Is Compromise Possible?

 


Searching for the middle ground
The Confederate monument in downtown Pensacola has been an ongoing issue for several years now, really longer than that. I know many will disagree with me on this, but that monument can not stay there as is. It glorifies the Confederacy and the principle of white supremacy on which it was based. The city erected this monument just as Pensacola was enacting Jim Crow laws limiting the rights of African Americans. In fact, Edward Perry who is honored on this memorial is the governor who brought Jim Crow laws to Florida. This monument sent a clear message that although slavery had ended the white power structure remained. It was a means of intimidating the brown residents of Pensacola that they’d better know their place.
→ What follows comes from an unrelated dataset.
Copper transport via ABC system | H2O [cytosol_0] + ATP [cytosol_0] + Cu2+ [extracellular_0] -> ADP [cytosol_0] + Phosphate [cytosol_0] + Cu2+ [cytosol_0] + H+ [cytosol_0] | several | - | (kb|g.2934.peg.2456) or (kb|g.2934.peg.1268) | -
Copper export via ATPase | H2O [cytosol_0] + ATP [cytosol_0] + Cu2+ [cytosol_0] -> ADP [cytosol_0] + Phosphate [cytosol_0] + Cu2+ [extracellular_0] + H+ [cytosol_0] | several | 3.6.3.-, 3.6.3.4, 3.A.3.-.- | (kb|g.2934.peg.2456) or (kb|g.2934.peg.1268) | -

Genes: kb|g.2934.peg.1182, kb|g.2934.peg.763, kb|g.2934.peg.1467, kb|g.2934.peg.1376, kb|g.2934.peg.1600, kb|g.2934.peg.2444, kb|g.2934.peg.2385, kb|g.2934.peg.2331, kb|g.2934.peg.2212, kb|g.2934.peg.2258, kb|g.2934.peg.2395, kb|g.2934.peg.2404, kb|g.2934.peg.2332, kb|g.2934.peg.2402, kb|g.2934.peg.2095, kb|g.2934.peg.2069, kb|g.2934.peg.789, kb|g.2934.peg.129, kb|g.2934.peg.564, kb|g.2934.peg.425, kb|g.2934.peg.869, kb|g.2934.peg.480, kb|g.2934.peg.1719, kb|g.2934.peg.2184, kb|g.2934.peg.2364, kb|g.2934.peg.1285, kb|g.2934.peg.30, kb|g.2934.peg.56, kb|g.2934.peg.124, kb|g.2934.peg.1825, kb|g.2934.peg.424, kb|g.2934.peg.1221, kb|g.2934.peg.1087, kb|g.2934.peg.1899, kb|g.2934.peg.2456, kb|g.2934.peg.1268, kb|g.2934.peg.811, kb|g.2934.peg.961, kb|g.2934.peg.1729, kb|g.2934.peg.1711

Subsystem: Transport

The argument that taking the monument down erases history is ridiculous. The monument was put up to erase the true history of the Confederacy. One example is the inscription on the south side of the monument which states Confederate soldiers, ‘joy was to suffer and die for a cause they believed to be just.” The reality is many of those soldiers were drafted and others went to the Union side at Fort Pickens. We now have the opportunity to correct this and replace it with a more historically accurate monument.

I propose that rather than remove the monument, we transform it from a Confederate monument to a Civil War monument. The primary alteration would be in the inscriptions on the four sides of the monument. On the south side replace the commemoration of Confederate soldiers with a commemoration of all Civil War soldiers. On the east side replace Jefferson Davis with an inscription memorializing the Battle of Pensacola in 1861. On the north side honor Abraham Lincoln for preserving the Union. Below that, inscribe the words “Our Union Dead.” This will match the words, “Our Confederate Dead” that are currently on the south side. Finally, on the west side commemorate the liberation of Pensacola in 1862. I also propose renaming Lee square to Union Square. This will recognize that ultimately the Civil War made the union stronger by eliminating the institution of slavery. If the name Union Square is too controversial we can revert it to the square’s original name of “Florida Square.”

I propose this option because even if we remove the monument, we just create a new series of problems. First, we will be replacing one set of aggrieved people with another. Those who see removing it as an affront to their heritage will hold on to this bitter little pill for years to come. Ninety percent of what local government does goes largely unnoticed by the vast majority of people. However, government action that affects someone personally can come to represent the entirety of 
their experience with local government. They’ll bring this up in town halls and city council meetings for years to come. This compromise gives them something to hang their hat on and diffuse some of that anger.

The second problem is what to do with the monument after you take it down. Putting it in Saint Michaels Cemetery has been proposed. However, this doesn’t solve the basic problem of the monument. The problem isn’t the location, it’s that it exists. Simply moving it doesn’t change the fact that Pensacola still has a Confederate Monument that needs to come down. It simply changes the location of the protests.

Finally, it presents the problem of what to replace the monument with. That issue is likely to bedevil this council for years to come. It’s likely to be as divisive as the current issue before the Council. Converting this into a Civil War Monument solves all those problems at once. Of course, there will still be issues to work out. The exact wording of the new plaques on the monument being first among them. A commission of local historians and community leaders will need to work this out. I can anticipate possible objections from both the Right and the Left to this proposal. However, I also think there’s an opportunity for us to come together, show we can still make compromises, and meet in the middle to move forward as a community.